Storage in Escherichia coli: -20°C, 1 month, 30% loss of activity [Dickerman 1967]; -15°C, 20 mM imidazole-HCl buffer, pH 7.6, 0.1 mM EDTA, 10 mM 2-mercaptoethanol, 50% glycerol, 150 mM KCl, several months, stable [Blanquet 1984]; 25°C, 20 mM imidazole-HCl buffer, pH 7.6, 0.1 mM EDTA, 10 mM 2-mercaptoethanol, 150 mM KCl, 2 days, stable [Blanquet 1984, Kahn 1980]; -20°C, 20 mM imidazole-HCl buffer, pH 7.6, 0.1 mM EDTA, 10 mM 2-mercaptoethanol, 50% glycerol, 150 mM KCl, 6 months, stable [Kahn 1980]; -20°C, 20 mM imidazole, 10 mM 2-mercaptoethanol, 50% glycerol, 150 mM KCl, stable [Ramesh 1998]; -20°C, 20 mM imidazole, pH 7.5, 10 mM 2-mercaptoethanol, 50% glycerol, 150 mM KCl, 2-4 months, stable [Ramesh 1998]
Organic solvents in Escherichia coli: Glycerol (50%, stable to) [Blanquet 1984]
Crystal structure in Escherichia coli: crystal structure of enzyme complexed with formylmethionyl-tRNAfMet [Schmitt 1998, Li 2000, Gite 2000, Mayer 2002]
Cloning in Escherichia coli: fmt gene encoding MTF is cloned and sequenced, expression in Escherichia coli JM109 as His6-tagged enzyme [Ramesh 1997]; wild-type and mutant fmt gene encoding MTF is cloned, overexpression of wild-type enzyme in Escherichia coli Novablue [Li 2000]; expression of wild-type and of R42K, R42L and G41R/R42L mutant enzymes in Escherichia coli JM109 as His6-tagged proteins [Ramesh 1998]; gene encoding MTF is cloned and sequenced, expression of wild-type and mutant enzymes in Escherichia coli [Gite 2000]
Purification in Escherichia coli: over 1500fold purification [Dickerman 1967]; affinity chromatography on Sepharose-bound tRNA [Blanquet 1984, Kahn 1980]; 10000fold purification [Kahn 1980]; purification of wild-type enzyme and G41R, G41K mutant enzymes [Ramesh 1997]; 14fold purification of recombinant wild-type enzyme, overexpressed in Escherichia coli Novablue, purification of His-tagged G178E mutant enzyme [Li 2000]; purification of wild-type and of R42K, R42L and G41R/R42L mutant recombinant enzymes, expressed in Escherichia coli JM109 [Ramesh 1998]; purification of His-tagged wild-type and C-terminal deletion mutant recombinant enzymes, expressed in Escherichia coli [Gite 2000]
Names used in Escherichia coli: MTF [Mayer 2003, Sinha 2014]; mitochondrial methionyl-tRNA formyltransferase [Sinha 2014]

Protein in Saccharomyces cerevisiae: studied in [Halbreich 1971, Franco 2019]; strains CMY214, W303, YPALS, DBY2057 [Vial 2003]; FMT1 (P32785) [Williams 2007]; lacking fmt [Lee 2009]
Natural substrates and products in Saccharomyces cerevisiae: mitochondrial protein synthesis [Halbreich 1971]; 10-formyltetrahydrofolate + L-methionyl-tRNAfMet + H2O -> tetrahydrofolate + N-formylmethionyl-tRNAfMet (initiation of protein synthesis in mitochondria) [Vial 2003]; 10-formyltetrahydrofolate + L-methionyl-tRNAfMet + H2O -> tetrahydrofolate + N-formylmethionyl-tRNAfMet (the dispensable mitochondrial methionyl-tRNAformyltransferase, Fmt1p, is essential for respiratory growth in the absence of Rsm28p) [Williams 2007]; 10-formyltetrahydrofolate + L-methionyl-tRNAfMet -> tetrahydrofolate + N-formylmethionyl-tRNAfMet [Franco 2019]
Substrates and products in Saccharomyces cerevisiae: formylates mitochondrial methionyl-tRNAfMet from yeast, low-level activity with yeast cytoplasmic and E. coli tRNA [Halbreich 1971]; 10-formyltetrahydrofolate + E. coli L-isoleucyl-tRNAfMet <=> tetrahydrofolate + E. coli N-formylisoleucyl-tRNAfMet [Vial 2003]; 10-formyltetrahydrofolate + E. coli L-methionyl-tRNAfMet <=> tetrahydrofolate + E. coli N-formylmethionyl-tRNAfMet [Vial 2003]; 10-formyltetrahydrofolate + E. coli L-methionyl-tRNAfMet <=> tetrahydrofolate + N-formylmethionyl-tRNAfMet [Vial 2003]; 10-formyltetrahydrofolate + E. coli L-valyl-tRNAfMet <=> tetrahydrofolate + E. coli N-formylvalyl-tRNAfMet [Vial 2003]; 10-formyltetrahydrofolate + E. coli L-valyl-tRNAfMet <=> tetrahydrofolate + N-formylvalyl-tRNAfMet [Vial 2003]; 10-formyltetrahydrofolate + isoleucyl-tRNAfMet + H2O -> tetrahydrofolate + N-formylisoleucyl-tRNAfMet (mischarged E. coli tRNAfMet) [Vial 2003]; 10-formyltetrahydrofolate + isoleucyl-tRNAfMet + H2O -> tetrahydrofolate + N-formylisoleucyl-tRNAfMet (250fold reduced catalytic efficiency compared with methionyl-tRNAfMet) [Vial 2003]; 10-formyltetrahydrofolate + L-isoleucyl-tRNAfMet <=> tetrahydrofolate + N-formylisoleucyl-tRNAfMet [Vial 2003]; 10-formyltetrahydrofolate + L-methionyl-tRNAfMet + H2O -> tetrahydrofolate + N-formylmethionyl-tRNAfMet (formylates yeast mitochondrial methionyl-tRNAfMet, specific for initiator tRNAs) [Vial 2003]; 10-formyltetrahydrofolate + L-methionyl-tRNAfMet + H2O -> tetrahydrofolate + N-formylmethionyl-tRNAfMet (formylates methionyl-tRNAfMet from E. coli) [Vial 2003]; 10-formyltetrahydrofolate + L-methionyl-tRNAfMet + H2O -> tetrahydrofolate + N-formylmethionyl-tRNAfMet (enzyme recognizes nucleotidic features in the acceptor stem of mitochondrial initiator tRNA, recognition mechanism) [Vial 2003]; 10-formyltetrahydrofolate + valyl-tRNAfMet + H2O -> tetrahydrofolate + N-formylvalyl-tRNAfMet (mischarged E. coli tRNAfMet) [Vial 2003]; 10-formyltetrahydrofolate + valyl-tRNAfMet + H2O -> tetrahydrofolate + N-formylvalyl-tRNAfMet (25fold reduced catalytic efficiency compared with methionyl-tRNAfMet) [Vial 2003]; mutant tRNAs as poor substrates [Vial 2003]; 10-formyltetrahydrofolate + L-methionyl-tRNAfMet + H2O -> tetrahydrofolate + N-formylmethionyl-tRNAfMet [Williams 2007]
KM in Saccharomyces cerevisiae: kinetic parameters of the formylation of various mutant methionyl-tRNAs [Vial 2003]; 0.0003 mM for E. coli L-methionyl-tRNAfMet [Vial 2003]; 0.0003 mM for E. coli L-isoleucyl-tRNAfMet [Vial 2003]; 0.0005 mM for E. coli L-valyl-tRNAfMet [Vial 2003]
kcat in Saccharomyces cerevisiae: kinetic parameters of the formylation of various mutant methionyl-tRNAs [Vial 2003]; 0.0005 s-1 for L-isoleucyl-tRNAfMet [Vial 2003]; 0.009 s-1 for L-valyl-tRNAfMet [Vial 2003]; 0.13 s-1 for E. coli L-methionyl-tRNAfMet [Vial 2003]
Function in Saccharomyces cerevisiae: malfunction (despite deletion of gene for methionyl-tRNA still initiation of mitochondrial protein syntesis by nonformylatet Met-tRNA) [Lee 2009]; physiological function (influence on protein synthesis in mitochondria and chloroplasts by producing a formylated initiator methionyl-tRNA) [Lee 2009]
Localisation in Saccharomyces cerevisiae: mitochondrion [Halbreich 1971, Vial 2003, Williams 2007, Lee 2009]
Variants in Saccharomyces cerevisiae: mutation analysis shows that methionyl-tRNA-formyltransferase Fmt1p, is essential for respiratory growth in the absence of mitochondrial ribosomal protein Rsm28p [Williams 2007]; deltafmt1 (in combination with mutation of AEP3, a gene encodes for a peripheral mitochondrial inner membrane protein, respiratory defect) [Lee 2009]
Temperature optimum in Saccharomyces cerevisiae: 33 °C (assay at) [Halbreich 1971]
Cloning in Saccharomyces cerevisiae: cloning and expression of the gene encoding mitochondrial enzyme in Escherichia coli Pal13Tr-pMAF and in yeast, several strains lacking gene exhibit in minimal medium a thermosensitive respiratory growth and a slower growth rate [Vial 2003]
Purification in Saccharomyces cerevisiae: purification of recombinant enzyme, expressed in Escherichia coli [Vial 2003]
Names used in Saccharomyces cerevisiae: FMT1 [Williams 2007, Lee 2009]; methionyl-tRNA-Formyltransferase [Williams 2007]; methionyl-tRNA formyltransferase [Lee 2009]; Fmt1p [Franco 2019]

◇ ◇ ◇ ◇ ◇

The response must contain exactly the lines from the one with "Variants in Saccharomyces" through the last line of the material above, both ends included, and no others.

Variants in Saccharomyces cerevisiae: mutation analysis shows that methionyl-tRNA-formyltransferase Fmt1p, is essential for respiratory growth in the absence of mitochondrial ribosomal protein Rsm28p [Williams 2007]; deltafmt1 (in combination with mutation of AEP3, a gene encodes for a peripheral mitochondrial inner membrane protein, respiratory defect) [Lee 2009]
Temperature optimum in Saccharomyces cerevisiae: 33 °C (assay at) [Halbreich 1971]
Cloning in Saccharomyces cerevisiae: cloning and expression of the gene encoding mitochondrial enzyme in Escherichia coli Pal13Tr-pMAF and in yeast, several strains lacking gene exhibit in minimal medium a thermosensitive respiratory growth and a slower growth rate [Vial 2003]
Purification in Saccharomyces cerevisiae: purification of recombinant enzyme, expressed in Escherichia coli [Vial 2003]
Names used in Saccharomyces cerevisiae: FMT1 [Williams 2007, Lee 2009]; methionyl-tRNA-Formyltransferase [Williams 2007]; methionyl-tRNA formyltransferase [Lee 2009]; Fmt1p [Franco 2019]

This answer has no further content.